CBO has also presented an alternative fiscal scenario that incorporates those potential legislative changes. For example, many provisions in the TCJA that relate to individual income taxes are set to expire at the end of December 2025. The alternative fiscal scenario, however, incorporates the assumption that those provisions are extended. In addition, the alternative fiscal scenario keeps appropriations at their current share of GDP (6.3 percent) rather than following the baseline assumption that they drop to 5.6 percent in 10 years.

Under those assumptions, CBO projects that budget deficits would total $14.9 trillion over the next decade — $2.7 trillion higher than calculated under the baseline projection. As a result of higher deficits, debt held by the public would reach 104 percent of GDP by 2029 — higher than the baseline projection of 95 percent of GDP.

Deficits would be even higher under an alternative fiscal scenario.

It’s Not Too Late for Policymakers to Act

The United States will face a range of complex and critical issues in the coming years and reducing our national debt now will provide us with the fiscal flexibility to properly deal with those challenges.

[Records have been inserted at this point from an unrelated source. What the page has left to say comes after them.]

ZFP90 (ZFP90 zinc finger protein)
Homo sapiens, ChEA3 tissue library, lung

Content: genes co-expressed with the factor in samples of this tissue

Co-expressed genes (300):
CTD-2285G11.1, ADAM21, ZNF512, AC009120.3, PFN1P4, RPL23AP34, RP11-343C2.9, AC090774.2, RP11-23J9.7, XX-FW81066F1.2, GPR79P, MRPL35P3, RP11-84A14.6, RP11-508N22.9, TRIM26BP, RP11-403I13.4, DEFB109B, IFITM4P, RP13-210D15.4, RP11-741G21.1, RP11-100G15.12, YTHDF3, AC010642.2, RP11-402G3.5, RP11-848G14.2,
LGALS9DP, RP11-613H2.1, FXYD6-FXYD2, AC131097.4, PDZK1P1, RP3-511B24.5, CYP4A26P, AC007283.4, ENPP7P4, BMS1P7, CLDN34, RP11-481L19.3, PTP4A1P6, RP11-346J10.2, CSPG4P5, OR52H2P, CTC-312O10.2, RP11-131M6.1, CDRT15, BCRP1, RP11-481L19.2, COX7BP2, RP13-228J13.10, CCDC196, FAM91A1,
RP11-27I1.4, OR2A42, OR5BK1P, RP11-15B24.3, OR2A1, HCG22, NIPA2P1, CTC-250P20.2, OR6U2P, RP11-672F9.1, AC007272.3, FAM238A, CCL27, RP11-113C12.4, GRIFIN, RP11-727A23.8, ENPP7P5, RP11-403I13.9, BMS1P21, AC004381.8, OR5E1P, FAM25BP, SPINK7, AC073464.7, FAM74A3,
OR10AB1P, RP11-644F5.15, RP5-937E21.8, MED28P8, RP11-690I21.3, OR8T1P, RP11-274B21.13, AC055876.1, PLGLA, RP11-477J21.2, RP11-368M16.7, RP11-1281K21.2, KRT18P60, OR7E101P, BP-2171C21.2, REG3G, RP11-231C14.6, OR5BT1P, AC005779.2, PCBP2P1, OR52V1P, RP11-586K12.13, PLGLB2, RP11-605P22.1, PFN1P8,
NUP210P3, RP1-172H20.4, RP11-303G3.6, AL450992.6, RP11-192N10.2, GPAA1P1, RP11-340E6.1, FAM25A, RP13-210D15.9, AGAP13P, ETDB, BMS1P4, RSU1P3, CASP8AP2, BMS1P3, AC243587.1, HMGN2P5, GOLGA8M, PFN1P6, RP11-182J1.14, OOSP1, KRT8P47, VENTXP6, RP5-1173I20.1, OR5BA1P,
OR6E1P, ACSM5P1, PARGP1, ULK4P2, SIGLEC22P, ENPP7P7, PGBD4P3, RP11-551L14.8, RP11-402G3.3, RP11-403P17.5, GS1-124K5.8, LY6L, RP11-266K4.1, AQP2, RP11-645C24.4, CTC-527H23.1, HMGN2P28, PFN1P3, RP11-382B18.5, RP11-752G15.4, RP13-644M16.4, AC093063.2, RP11-141C7.2, RP11-576N17.3, TAS2R12P,
C14orf180, RP11-505K9.4, RP11-1280N14.3, RP11-166N6.3, TRGV1, SPATA20P1, TMED11P, RP11-157L3.6, RP11-123K3.4, AC018804.6, DPYS, VPS11, WASHC2FP, PRR13P1, RHOXF1P1, RP11-343C2.7, AC073135.8, CICP6, RP11-506K19.1, RP11-295P9.13, OR56B4, RP11-686G8.1, RP11-369J21.13, PPP1R2P4, CDRT15P1,
RP11-106M3.2, RP11-74M13.5, UGT2B10, ANKRD18CP, CYP2G1P, RNF186, TUBA3E, MYH7, AL365273.1, FAM151A, SVIL2P, PDE4DIPP4, TNNI3K, RPSAP41, MRPS6P2, ANKRD62P1, TSSK1B, TSSK2, AC213203.1, DEFB109A, IGHE, RP11-250H24.2, TUBA3D, RP11-815J4.6, DPPA2P4,
RP11-702H23.2, CTD-2649C14.1, AC027682.1, CH17-385C13.2, RP11-322N21.2, CTD-2313N18.7, KRTAP5-2, TDH, SMIM10L2B, RP11-23J9.6, RP11-213G2.1, RBBP4P2, NT5C1B, RPL23AP51, RP4-665N4.4, SAPCD1, ACKR5, RP11-1305N21.3, RP11-795F19.5, AC018735.1, ENPP7P1, RP4-614O4.11, PPIEL, HCG27, LINC02881,
AC114737.3, LAP3, MYOT, MBL3P, ZDHHC4P1, AC005041.11, RP11-392E22.5, RPS21P4, CASP1P2, RP11-346M5.1, RP11-184J23.2, SMURF2P1, ZNF705A, AC007389.1, DEFB109D, ANTXRLP1, OR2A4, C5orf67, RP11-206L10.8, SNX18P26, DPPA2P3, AC092835.2, ADAM20, CYP4F25P, RP11-986G18.3,
HMGN2P38, UGT2B17, AC023908.1, CLCP1, CSPG4P13, RP11-697N18.3, RP11-353N4.5, ULK4P1, AP005242.1, CR848007.2, GLUD1P6, GKN3P, CADM3, CTD-2547E10.6, KIAA0040, ALX3, ZNF883, ZNF550, RP13-33H18.1, BPIFB9P, RP11-440I14.4, PPP1R2, HSD3BP5, LRRC37A15P, IMPA1P1,
PGAM2, AC007875.2, BEND3P3, RP11-50E11.2, CH17-478G19.2, AC010547.9, RP11-404P21.9, AC144568.4, AC005822.1, MGAT2, HMGN2P35, ANKRD20A17P, HNRNPA1P62, PARG, OR2C3, STRIP1, GJA9, BTNL10P, ENPP7P14, CSNK2A3, TMED6, FAM91A3P, CEACAM20, RP11-474N8.9, GCSHP3
Organism: Homo sapiens
Source: ChEA3 tissue library, cervix
Content: genes co-expressed with the factor in samples of this tissue

Co-expressed genes (300):
JRKL, LPGAT1, CRKL, CTAGE15, CAPRIN2, FAR1, ATL2, FAM20B, MTERF2, ZBTB33, FAM199X, ZRANB2, RBM26, FUBP1, DCAF4L2, PRKAB2, EFCAB7, MYSM1, LRRC58, DEPDC1, RP11-562I5.1, PKN2, RBAK, FRG1GP, MYBL1,
PTAR1, ZDHHC23, CEP290, SRSF11, ZNF443, SAGE1, ELK4, HSP90B1, BPNT2, TEX15, ZC3H11A, TRMT13, ADAT2, DYRK2, LUC7L3, KITLG, MTX3, HOXD10, TLCD4-RWDD3, RAVER2, PNISR, ARGLU1, NFE2L3P1, RPS27P25, ZNF831,
TCERG1, CTAGE4, RHEBP2, FEM1B, RP11-562I5.2, CRYGS, UHMK1, PNN, BIVM, ZNF680, NRIP1, USP12, HS2ST1, RAD54B, CKMT1A, ZNF146, SKIC3, CKMT1B, USPL1, DENND11, CFHR4, NEMP1, MTERF3, VN1R83P, SUPT20H,
ZNF449, SERTAD4, RANBP6, EZH2, PRPF40A, IPPK, PURA, YOD1, CCSAP, FOXD4L5, CDC7, AC006130.4, SHOX2, ARHGAP12, EQTN, PLEKHA8, FIGN, PRKAA2, IGIP, TAS2R6P, RWDD3, ARHGAP21, TMX2P1, SSX6P, DNAJC25,
PAXBP1, RANBP3L, SAMD8, HNRNPDL, SMIM13, PLK2, PAICSP5, SH3GL2, SEC61A2, ZNF132, ROCK2, EEF1AKMT2, WWC2, RP13-492C18.2, SMAD5, GOLGA6L10, RNF169, BBX, PAICSP6, OTUD6B, ATP5F1AP10, CRYBG3, ZBTB5, CPAP, PON2,
MASTL, ZBTB41, ZNF266, ITGB3BP, NR2C1, RLIM, MTF2, PHF6, RNF217, AGL, TLCD4, ZBTB34, TTC41P, TGFBR1, ZNF749, SPAST, PAIP1P1, CEP70, VPS54, EPB41L4B, ZFP62, HMGN1, RP11-761N21.2, RP11-526D8.7, RBM25,
NBPF8, ZZZ3, CDC42P3, PRKD3, EIF2AK2, MFSD8, SOCS6, LRRC1, ARPC4-TTLL3, CTAGE3P, CIP2A, PRELID3B, SRGAP2C, RP11-266L9.3, CACUL1, PHACTR2, XPO4, CCP110, PFKFB2, PTPDC1, SSX2IP, NANP, CFHR3, ABCG2, B3GNT2,
HAUS6, U2SURP, NUF2, MSH5-SAPCD1, ZNF318, TTC13, ZMYM1, NUFIP2, ZNF12, BIVM-ERCC5, KRAS, UCHL5, HNRNPA1P16, CRY1, ACAD11, MALT1, PRPF39, VCPIP1, UBA5, ZBTB1, VN1R81P, RP3-405J10.5, MAP4K3, ZFC3H1, RO60,
TMED5, USP1, FRA10AC1, BP-2171C21.6, LIN9, GLMN, NCK1, PDE7A, LIN54, STRN, TAS2R5, PTS, THOC1, NEPNP, RP11-304F15.5, PIGK, ANKRA2, METAP1D, VN1R108P, SNAP25, ABCD3, CYB5D1, KRIT1, AP1AR, UNC5CL,
ZFP91, COQ2, RP11-157L3.11, PRP4K, RP11-777F6.3, HNRNPA3, CCDC54, RBMXL1, FBXO28, NKTR, MAGOH2P, AC008155.2, RP11-155G14.5, OR4F2P, FHIP2A, DCUN1D4, GOLGA6L9, SLC25A27, CENPU, SNRPGP4, ZNF148, UBN2, RFXAP, TPP2, CDC37L1,
GSTT2, NES, DEK, LCORL, ZBTB26, PIEZO2, LTN1, LRP6, LYPD6, TRIT1, RP4-580O19.2, FOXJ3, RP13-492C18.1, MAT2A, ZNF555, PRCD, SRSF1, DNM1L, CCNYL2, FBXO43, ZNF816-ZNF321P, KLHL31, IGHVIII-44, DDX17, HNRNPU,
RP11-474D14.2, NAE1, CTC-360J11.4, ANKRD26, FKTN, CPT1B, LGALSL, ZNF833P, FRG1FP, ANAPC4, SASS6, WDR43, CFAP97, PHTF2, MIB1, STK26, ZNF678, FZD6, POLR3G, LRRC40, STX2, KHDC4, PPWD1, TTK, SAGE4P

Transcription factor: ZNF700 (zinc finger protein 700)
Inferior pubic ramus hypoplasia
Homo sapiens, Human Phenotype Ontology gene annotations

Underdevelopment of the lower branch of the pubis bone (inferior pubic ramus).

Identifier: HP:0008823
Synonyms: Hypoplastic inferior pubic rami
Parent terms: is a Hypoplastic pubic ramus

Genes with this phenotype in their diseases (1):
- KAT6B (lysine acetyltransferase 6B): genitopatellar syndrome (OMIM:606170)
Disease: spondylometaphyseal dysplasia Algerian type
Species: Homo sapiens
Database: Rat Genome Database disease ontology annotations
Description: A spondylometaphyseal dysplasia characterized by a short trunk and severe genu valgum and that has material basis in heterozygous mutation in the COL2A1 gene on chromosome 12q13.
Identifier: DOID:0112296
Synonyms: SMDALG; spondylometaphyseal dysplasia, Schmidt type; spondylometaphyseal dysplasia with severe genu valgum
Parent terms: is a spondylometaphyseal dysplasia
Evidence codes: IAGP association of genotype and phenotype

Genes annotated directly (1):
- COL2A1 (collagen type II alpha 1 chain): IAGP from ClinVar; IAGP from OMIM; IAGP from ClinVar PMID:17078022
microRNA set: C17orf100
Species: Homo sapiens
Database: miEAA, miRTarBase mature

microRNAs (2):
- hsa-miR-335-5p
- hsa-miR-181b-5p
# spermatid development

Organism: Xenopus tropicalis
Source: Gene Ontology annotations
Aspect: biological process
Evidence codes: IBA biological aspect of ancestor; IEA electronic annotation; ISS sequence or structural similarity

The process whose specific outcome is the progression of a spermatid over time, from its formation to the mature structure.

Genes annotated directly (3):
- nme5 (NME/NM23 family member 5): acts upstream of or within, IEA
- tdrd5 (tudor domain containing 5): acts upstream of or within, ISS
- pld6 (phospholipase D family member 6): acts upstream of or within, ISS

Genes annotated directly: involved in, IBA (6):
adgb, fndc3a, rfx2, rsph1, sec23ip, sycp3

Further genes annotated to more specific terms (20):
cfap157 drc7 cfap47 spef2 ttc12 cfap206 cfap43 cfap61 ttll5 dnah12 cfap44 ttll1 ropn1l abhd2 cfap65 yif1b armc2 iqcg tpgs1 agfg1

Identifier: GO:0007286
Synonyms: spermatid cell development; spermiogenesis
Parent terms: is a germ cell development; part of spermatid differentiation
Child terms with annotated genes: acrosome assembly (1); spermatid nucleus differentiation (1); sperm capacitation (2); sperm flagellum assembly (17)
microRNA set: mmu00620 Pyruvate metabolism
Species: Mus musculus
Database: miEAA, miRWalk Pathways mature

microRNAs (16):
- mmu-miR-124-3p
- mmu-miR-149-5p
- mmu-miR-181a-5p
- mmu-miR-19b-3p
- mmu-miR-23b-3p
- mmu-miR-24-3p
- mmu-miR-26a-5p
- mmu-miR-301b-3p
- mmu-miR-324-3p
- mmu-miR-34b-5p
- mmu-miR-362-5p
- mmu-miR-425-5p
- mmu-miR-743a-3p
- mmu-miR-758-3p
- mmu-miR-7b-5p
- mmu-miR-9-5p
negative regulation of epithelial to mesenchymal transition
Danio rerio, ZFIN single-gene phenotypes, by affected structure or process

Any process that decreases the rate, frequency, or extent of epithelial to mesenchymal transition. Epithelial to mesenchymal transition where an epithelial cell loses apical/basolateral polarity, severs intercellular adhesive junctions, degrades basement membrane components and becomes a migratory mesenchymal cell.

Identifier: GO:0010719
Parent terms: is a regulation of epithelial to mesenchymal transition; is a negative regulation of cell differentiation; is a negative regulation of multicellular organismal process
Regulates: negatively regulates epithelial to mesenchymal transition
Aspect: biological process

Genes whose perturbation gives this phenotype (1):
- llgl2 (LLGL scribble cell polarity complex component 2): (disrupted) llgl2<to6/to6>; zf166Tg ZDB-PUB-091120-51
sulfatide binding
Mus musculus, Gene Ontology annotations

Binding to sulfatide, also known as 3-O-sulfogalactosylceramide, SM4, or sulfated galactocerebroside. Sulfatide is a class of sulfoglycolipid, which are glycolipids that contain a sulfate group.

Identifier: GO:0120146
Synonyms: 3-O-sulfogalactosylceramide binding; SM4 binding; sulfated galactocerebroside binding
Parent terms: is a glycolipid binding
Aspect: molecular function
Evidence codes: IEA electronic annotation; ISO sequence orthology; ISS sequence or structural similarity

Genes annotated directly (6):
- Manf (mesencephalic astrocyte-derived neurotrophic factor): enables, IEA; ISO
- Tpp1 (tripeptidyl peptidase I): enables, ISS; IEA; ISO
- Ppt1 (palmitoyl-protein thioesterase 1): enables, ISS; ISO
- Trem2 (triggering receptor expressed on myeloid cells 2): enables, ISS (part of macrophage); IEA; ISO
- Cln3 (CLN3 lysosomal/endosomal transmembrane protein, battenin): enables, ISS; IEA; ISO
- Cln6 (ceroid-lipofuscinosis, neuronal 6): enables, ISO
microRNA set: cytosine metabolic process (GO:0019858)
Species: Homo sapiens
Database: miEAA, GO Annotations indirect mature

microRNAs (1):
hsa-miR-335-5p
microRNA set: TUFM
Species: Homo sapiens
Database: miEAA, miRTarBase mature

microRNAs (7):
- hsa-miR-1260b
- hsa-miR-186-5p
- hsa-miR-28-5p
- hsa-miR-324-5p
- hsa-miR-339-5p
- hsa-miR-615-3p
- hsa-miR-92a-3p
Gene list: Metabolism, Inborn Errors
Species: Homo sapiens
Database: Harmonizome dataset HuGE Navigator Gene-Phenotype Associations
Set type: phenotype
Association: gene-phenotype associations by automated GWAS curation
Measurement: genetic association by text-mining

Genes (32):
ABCB1 ACADM ACADS ACD ADIPOQ BTD CDH13 CYP21A2 CYP2C19 CYP2C9 CYP4F2 EPO FCN2 FKBP5 FMO3 G6PD HADHA IGF2 ITPA LEPR MBL2 MCCC1 MTHFR NR3C1 PKLR
SLC22A4 SLC22A5 SLC26A3 TPMT UGT1A1 UNC119B VKORC1
GO term: RNA dihydrouridine synthase activity
Species: Pseudomonas aeruginosa PAO1
Database: Gene Ontology annotations
Description: Catalysis of the reaction: RNA-uracil + NAD(P)+ = RNA-dihydrouridine + NAD(P)H + H+.
Identifier: GO:0106413
Parent terms: is a oxidoreductase activity, acting on the CH-CH group of donors, NAD or NADP as acceptor
Child terms with annotated genes: tRNA dihydrouridine synthase activity (3)
Aspect: molecular function
Evidence codes: IBA biological aspect of ancestor

Genes annotated directly (1):
- PA0559 (hypothetical protein): enables, IBA

Further genes annotated to more specific terms (3):
PA3129, PA4852, PA2795
# congenital myasthenic syndrome 15

Organism: Xenopus laevis
Source: Alliance of Genome Resources disease annotations
Evidence codes: IEA electronic annotation

A congenital myasthenic syndrome characterized by onset of progressive fatigable proximal muscle weakness in childhood that has material basis in compound heterozygous mutation in the ALG14 gene on chromosome 1p21.

Associated genes (2):
- alg14.L (ALG14, UDP-N-acetylglucosaminyltransferase subunit L homeolog): implicated via orthology, IEA based on ALG14 (Hsa)
- alg14.S (ALG14, UDP-N-acetylglucosaminyltransferase subunit S homeolog): implicated via orthology, IEA based on ALG14 (Hsa)

Identifier: DOID:0110658
Synonyms: CMS15; CMSWTA; congenital myasthenic syndrome 15 without tubular aggregates; congenital myasthenic syndrome without tubular aggregates
Parent terms: is a autosomal recessive disease; is a congenital myasthenic syndrome
# Armfield syndrome

Organism: Danio rerio
Source: Alliance of Genome Resources disease annotations
Evidence codes: IEA electronic annotation

A syndromic X-linked intellectual disability characterized by intellectual disability, short stature, seizures, and small hands and feet and in some cases cleft palate or cataracts/glaucoma that has material basis in variation in the chromosomal region Xq28.

Associated genes (1):
- fam50a (family with sequence similarity 50 member A): implicated via orthology, IEA based on FAM50A (Hsa)

Identifier: DOID:0050764
Synonyms: Armfield X-Linked Mental Retardation Syndrome; FAM50A-RELATED CONDITION; Mental Retardation, X-Linked, Armfield Type; MRXSA; X-linked intellectual disability, Armfield type; X-linked mental retardation syndrome, Armfield type
Parent terms: is a syndromic X-linked intellectual disability; is a syndrome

No American wants a future in which our economy is buried with debt, lacking investment, and struggling to grow. We can improve America’s long-term fiscal outlook by making sensible decisions now. Charting our country on a sustainable fiscal path will further our ability to overcome those challenges and create the conditions that will encourage economic growth and build a prosperous future. As CBO notes:

“The nation’s fiscal outlook is challenging. Federal debt, which is already high by historical standards, is on an unsustainable course… To put it on a sustainable path, lawmakers will have to make significant changes to tax and spending policies — increasing revenues more than they would under current law, reducing spending below projected amounts, or adopting some combination of those approaches.”